**PROBLEM STATEMENT:** Lines in the material below that include "ribosome" need to be tallied; give the total alone.

**AVAILABLE DATA:**
MapMan bin: Protein biosynthesis > ribosome biogenesis > small ribosomal subunit (SSU) > SSU proteome > component RPS7
Species: Amborella trichopoda
Database: MapMan bin assignment (PLAZA 5.0)
Identifier: 17.1.3.1.8
Parent terms: is a Protein biosynthesis > ribosome biogenesis > small ribosomal subunit (SSU) > SSU proteome

Genes assigned to this bin (2):
- ATR0584G161
- ATR0705G025
Organism: Coffea canephora
Source: MapMan bin assignment (PLAZA 5.0)

CTU1-URM1 pathway (6):
Cc02_g37090, Cc05_g16310, Cc06_g12380, Cc06_g17560, Cc08_g05680, Cc10_g00890

MapMan bin: RNA processing > RNA modification > thiolation
Identifier: 16.5.5
Parent terms: is a RNA processing > RNA modification
Child terms with annotated genes: RNA processing > RNA modification > thiolation > CTU1-URM1 pathway (6)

**EXERCISE ANSWER:** 2